WHAT YOU NEED TO DO: Copy the lines exactly as they appear, starting with the first line of the records and ending with the line that contains "13507. r_KLMA_50024_subunit_degradation".

Records drawn from a dataset
◇ ◇ ◇ ◇

Reactions with no subsystem in an organism or community that the file does not name (part 68 of 115)
Subsystem of modelKMX_Insulin (edkerk/pcSecYeastSpecies), a genome-scale metabolic model of an organism or community that the file does not name. It holds 17127 reactions and 738 genes.

13502. KLMA_50022 Misfolding (KLMA_50022_degradation_misfolding_c)
   KLMA 50022 misfolding -> KLMA 50022 subunit  (cytoplasm)

13503. r_KLMA_50022_subunit_degradation
   1781 ATP + 1781 H2O + KLMA 50022 subunit -> 1781 H+ + 1781 ADP + 1781 phosphate + 72 L-glycine + 135 L-serine + 77 L-glutamate + 37 L-glutamine + 89 L-aspartate + 83 L-alanine + 97 L-asparagine + 55 L-arginine + 81 L-threonine + 7 L-cysteine + 12 L-tryptophan + 22 L-methionine + 142 L-leucine + 82 L-valine + 88 L-isoleucine + 97 L-lysine + 69 L-proline + 42 L-histidine + 52 L-phenylalanine + 32 L-tyrosine  (cytoplasm)

13504. KLMA_50024 folding into c (KLMA_50024_folding_c)
   KLMA 50024 peptide -> KLMA 50024 folding  (cytoplasm)

13505. KLMA_50024 Misfolding (KLMA_50024_misfold_c)
   KLMA 50024 folding -> KLMA 50024 misfolding  (cytoplasm)

13506. KLMA_50024 Misfolding (KLMA_50024_degradation_misfolding_c)
   KLMA 50024 misfolding -> KLMA 50024 subunit  (cytoplasm)

13507. r_KLMA_50024_subunit_degradation
   421 ATP + 421 H2O + KLMA 50024 subunit -> 421 H+ + 421 ADP + 421 phosphate + 31 L-glycine + 15 L-serine + 21 L-glutamate + 9 L-glutamine + 23 L-aspartate + 26 L-alanine + 11 L-asparagine + 11 L-arginine + 20 L-threonine + 6 L-cysteine + 3 L-tryptophan + 8 L-methionine + 33 L-leucine + 26 L-valine + 19 L-isoleucine + 18 L-lysine + 19 L-proline + 9 L-histidine + 10 L-phenylalanine + 7 L-tyrosine  (cytoplasm)

13508. KLMA_50032 signal peptide recognition (KLMA_50032_co_translation_TC_sec_SRPC_complex)
   KLMA 50032 peptide -> KLMA 50032 translocate 1  (cytoplasm)

13509. KLMA_50032 signal peptide recognition (KLMA_50032_co_translation_TC_sec_SRC_complex)
   KLMA 50032 translocate 1 -> KLMA 50032 translocate 2  (cytoplasm)

13510. Biding of KLMA_50032-SRPC-SRC to the translocator SEC61C SRCPC and SRC dissociation (KLMA_50032_co_translation_TC_sec_SEC61C_complex)
   2 H2O + 2 GTP + KLMA 50032 translocate 2 -> H+ + 2 phosphate + 2 GDP + KLMA 50032 translocate 3  (cytoplasm)

13511. Biding of KLMA_50032-SRPC-SRC to the translocator SEC61C alternative SRCPC and SRC dissociation (KLMA_50032_co_translation_TC_sec_SSH1C_complex)
   2 H2O + 2 GTP + KLMA 50032 translocate 2 -> H+ + 2 phosphate + 2 GDP + KLMA 50032 translocate 3  (cytoplasm)

13512. KLMA_50036 folding into c (KLMA_50036_folding_c)
   KLMA 50036 peptide -> KLMA 50036 folding  (cytoplasm)

13513. KLMA_50036 Misfolding (KLMA_50036_misfold_c)
   KLMA 50036 folding -> KLMA 50036 misfolding  (cytoplasm)

13514. KLMA_50036 Misfolding (KLMA_50036_degradation_misfolding_c)
   KLMA 50036 misfolding -> KLMA 50036 subunit  (cytoplasm)

13515. r_KLMA_50036_subunit_degradation
   361 ATP + 361 H2O + KLMA 50036 subunit -> 361 H+ + 361 ADP + 361 phosphate + 14 L-glycine + 12 L-serine + 25 L-glutamate + 9 L-glutamine + 22 L-aspartate + 15 L-alanine + 20 L-asparagine + 12 L-arginine + 16 L-threonine + 6 L-cysteine + 7 L-tryptophan + 6 L-methionine + 31 L-leucine + 14 L-valine + 16 L-isoleucine + 18 L-lysine + 9 L-proline + 8 L-histidine + 12 L-phenylalanine + 7 L-tyrosine  (cytoplasm)

13516. KLMA_50038 folding into c (KLMA_50038_folding_c)
   KLMA 50038 peptide -> KLMA 50038 folding  (cytoplasm)

13517. KLMA_50038 Misfolding (KLMA_50038_misfold_c)
   KLMA 50038 folding -> KLMA 50038 misfolding  (cytoplasm)

13518. KLMA_50038 Misfolding (KLMA_50038_degradation_misfolding_c)
   KLMA 50038 misfolding -> KLMA 50038 subunit  (cytoplasm)

13519. r_KLMA_50038_subunit_degradation
   287 ATP + 287 H2O + KLMA 50038 subunit -> 287 H+ + 287 ADP + 287 phosphate + 18 L-glycine + 17 L-serine + 13 L-glutamate + 5 L-glutamine + 15 L-aspartate + 21 L-alanine + 6 L-asparagine + 13 L-arginine + 11 L-threonine + 4 L-cysteine + L-tryptophan + 5 L-methionine + 19 L-leucine + 13 L-valine + 21 L-isoleucine + 9 L-lysine + 7 L-proline + 13 L-histidine + 10 L-phenylalanine + L-tyrosine  (cytoplasm)

13520. KLMA_50040_Post_translation_PSTA_sec_RAC_complex
   KLMA 50040 peptide -> KLMA 50040 translocate 1  (cytoplasm)

13521. KLMA_50040_Post_translation_PSTA_sec_Ssa1_Ydj1_Snl1_complex
   ATP + H2O + KLMA 50040 translocate 1 -> H+ + ADP + phosphate + KLMA 50040 translocate 2  (cytoplasm)

13522. KLMA_50040_Post_translation_PSTA_sec_SEC61SEC63C_complex
   KLMA 50040 translocate 2 -> KLMA 50040 translocate 3  (cytoplasm)

13523. KLMA_50048 folding into c (KLMA_50048_folding_c)
   KLMA 50048 peptide -> KLMA 50048 folding  (cytoplasm)

13524. KLMA_50048 Misfolding (KLMA_50048_misfold_c)
   KLMA 50048 folding -> KLMA 50048 misfolding  (cytoplasm)

13525. KLMA_50048 Misfolding (KLMA_50048_degradation_misfolding_c)
   KLMA 50048 misfolding -> KLMA 50048 subunit  (cytoplasm)

13526. r_KLMA_50048_subunit_degradation
   1110 ATP + 1110 H2O + KLMA 50048 subunit -> 1110 H+ + 1110 ADP + 1110 phosphate + 47 L-glycine + 69 L-serine + 56 L-glutamate + 32 L-glutamine + 53 L-aspartate + 51 L-alanine + 44 L-asparagine + 35 L-arginine + 54 L-threonine + 13 L-cysteine + 11 L-tryptophan + 25 L-methionine + 82 L-leucine + 40 L-valine + 53 L-isoleucine + 62 L-lysine + 32 L-proline + 19 L-histidine + 39 L-phenylalanine + 38 L-tyrosine  (cytoplasm)

13527. KLMA_50049_Post_translation_PSTA_sec_RAC_complex
   KLMA 50049 peptide -> KLMA 50049 translocate 1  (cytoplasm)

13528. KLMA_50049_Post_translation_PSTA_sec_Ssa1_Ydj1_Snl1_complex
   ATP + H2O + KLMA 50049 translocate 1 -> H+ + ADP + phosphate + KLMA 50049 translocate 2  (cytoplasm)

13529. KLMA_50049_Post_translation_PSTA_sec_SEC61SEC63C_complex
   KLMA 50049 translocate 2 -> KLMA 50049 translocate 3  (cytoplasm)

13530. KLMA_50065 signal peptide recognition (KLMA_50065_co_translation_TC_sec_SRPC_complex)
   KLMA 50065 peptide -> KLMA 50065 translocate 1  (cytoplasm)

13531. KLMA_50065 signal peptide recognition (KLMA_50065_co_translation_TC_sec_SRC_complex)
   KLMA 50065 translocate 1 -> KLMA 50065 translocate 2  (cytoplasm)

13532. Biding of KLMA_50065-SRPC-SRC to the translocator SEC61C SRCPC and SRC dissociation (KLMA_50065_co_translation_TC_sec_SEC61C_complex)
   2 H2O + 2 GTP + KLMA 50065 translocate 2 -> H+ + 2 phosphate + 2 GDP + KLMA 50065 translocate 3  (cytoplasm)

13533. Biding of KLMA_50065-SRPC-SRC to the translocator SEC61C alternative SRCPC and SRC dissociation (KLMA_50065_co_translation_TC_sec_SSH1C_complex)
   2 H2O + 2 GTP + KLMA 50065 translocate 2 -> H+ + 2 phosphate + 2 GDP + KLMA 50065 translocate 3  (cytoplasm)

13534. KLMA_50067 folding into c (KLMA_50067_folding_c)
   KLMA 50067 peptide -> KLMA 50067 folding  (cytoplasm)

13535. KLMA_50067 Misfolding (KLMA_50067_misfold_c)
   KLMA 50067 folding -> KLMA 50067 misfolding  (cytoplasm)

13536. KLMA_50067 Misfolding (KLMA_50067_degradation_misfolding_c)
   KLMA 50067 misfolding -> KLMA 50067 subunit  (cytoplasm)

13537. r_KLMA_50067_subunit_degradation
   564 ATP + 564 H2O + KLMA 50067 subunit -> 564 H+ + 564 ADP + 564 phosphate + 27 L-glycine + 25 L-serine + 33 L-glutamate + 9 L-glutamine + 18 L-aspartate + 32 L-alanine + 29 L-asparagine + 20 L-arginine + 24 L-threonine + 6 L-cysteine + 6 L-tryptophan + 4 L-methionine + 40 L-leucine + 32 L-valine + 29 L-isoleucine + 29 L-lysine + 24 L-proline + 6 L-histidine + 23 L-phenylalanine + 19 L-tyrosine  (cytoplasm)

13538. KLMA_50071 signal peptide recognition (KLMA_50071_co_translation_TC_sec_SRPC_complex)
   KLMA 50071 peptide -> KLMA 50071 translocate 1  (cytoplasm)

13539. KLMA_50071 signal peptide recognition (KLMA_50071_co_translation_TC_sec_SRC_complex)
   KLMA 50071 translocate 1 -> KLMA 50071 translocate 2  (cytoplasm)

13540. Biding of KLMA_50071-SRPC-SRC to the translocator SEC61C SRCPC and SRC dissociation (KLMA_50071_co_translation_TC_sec_SEC61C_complex)
   2 H2O + 2 GTP + KLMA 50071 translocate 2 -> H+ + 2 phosphate + 2 GDP + KLMA 50071 translocate 3  (cytoplasm)

13541. Biding of KLMA_50071-SRPC-SRC to the translocator SEC61C alternative SRCPC and SRC dissociation (KLMA_50071_co_translation_TC_sec_SSH1C_complex)
   2 H2O + 2 GTP + KLMA 50071 translocate 2 -> H+ + 2 phosphate + 2 GDP + KLMA 50071 translocate 3  (cytoplasm)

13542. KLMA_50073_Post_translation_PSTA_sec_RAC_complex
   KLMA 50073 peptide -> KLMA 50073 translocate 1  (cytoplasm)

13543. KLMA_50073_Post_translation_PSTA_sec_Ssa1_Ydj1_Snl1_complex
   ATP + H2O + KLMA 50073 translocate 1 -> H+ + ADP + phosphate + KLMA 50073 translocate 2  (cytoplasm)

13544. KLMA_50073_Post_translation_PSTA_sec_SEC61SEC63C_complex
   KLMA 50073 translocate 2 -> KLMA 50073 translocate 3  (cytoplasm)

13545. KLMA_50076 folding into c (KLMA_50076_folding_c)
   KLMA 50076 peptide -> KLMA 50076 folding  (cytoplasm)

13546. KLMA_50076 Misfolding (KLMA_50076_misfold_c)
   KLMA 50076 folding -> KLMA 50076 misfolding  (cytoplasm)

13547. KLMA_50076 Misfolding (KLMA_50076_degradation_misfolding_c)
   KLMA 50076 misfolding -> KLMA 50076 subunit  (cytoplasm)

13548. r_KLMA_50076_subunit_degradation
   461 ATP + 461 H2O + KLMA 50076 subunit -> 461 H+ + 461 ADP + 461 phosphate + 33 L-glycine + 23 L-serine + 19 L-glutamate + 10 L-glutamine + 21 L-aspartate + 28 L-alanine + 17 L-asparagine + 12 L-arginine + 23 L-threonine + 5 L-cysteine + 4 L-tryptophan + 5 L-methionine + 34 L-leucine + 24 L-valine + 21 L-isoleucine + 27 L-lysine + 18 L-proline + 7 L-histidine + 11 L-phenylalanine + 14 L-tyrosine  (cytoplasm)

13549. KLMA_50082 folding into c (KLMA_50082_folding_c)
   KLMA 50082 peptide -> KLMA 50082 folding  (cytoplasm)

◇ ◇ ◇ ◇

OUTPUT OF THE TASK:
Reactions with no subsystem in an organism or community that the file does not name (part 68 of 115)
Subsystem of modelKMX_Insulin (edkerk/pcSecYeastSpecies), a genome-scale metabolic model of an organism or community that the file does not name. It holds 17127 reactions and 738 genes.

13502. KLMA_50022 Misfolding (KLMA_50022_degradation_misfolding_c)
   KLMA 50022 misfolding -> KLMA 50022 subunit  (cytoplasm)

13503. r_KLMA_50022_subunit_degradation
   1781 ATP + 1781 H2O + KLMA 50022 subunit -> 1781 H+ + 1781 ADP + 1781 phosphate + 72 L-glycine + 135 L-serine + 77 L-glutamate + 37 L-glutamine + 89 L-aspartate + 83 L-alanine + 97 L-asparagine + 55 L-arginine + 81 L-threonine + 7 L-cysteine + 12 L-tryptophan + 22 L-methionine + 142 L-leucine + 82 L-valine + 88 L-isoleucine + 97 L-lysine + 69 L-proline + 42 L-histidine + 52 L-phenylalanine + 32 L-tyrosine  (cytoplasm)

13504. KLMA_50024 folding into c (KLMA_50024_folding_c)
   KLMA 50024 peptide -> KLMA 50024 folding  (cytoplasm)

13505. KLMA_50024 Misfolding (KLMA_50024_misfold_c)
   KLMA 50024 folding -> KLMA 50024 misfolding  (cytoplasm)

13506. KLMA_50024 Misfolding (KLMA_50024_degradation_misfolding_c)
   KLMA 50024 misfolding -> KLMA 50024 subunit  (cytoplasm)

13507. r_KLMA_50024_subunit_degradation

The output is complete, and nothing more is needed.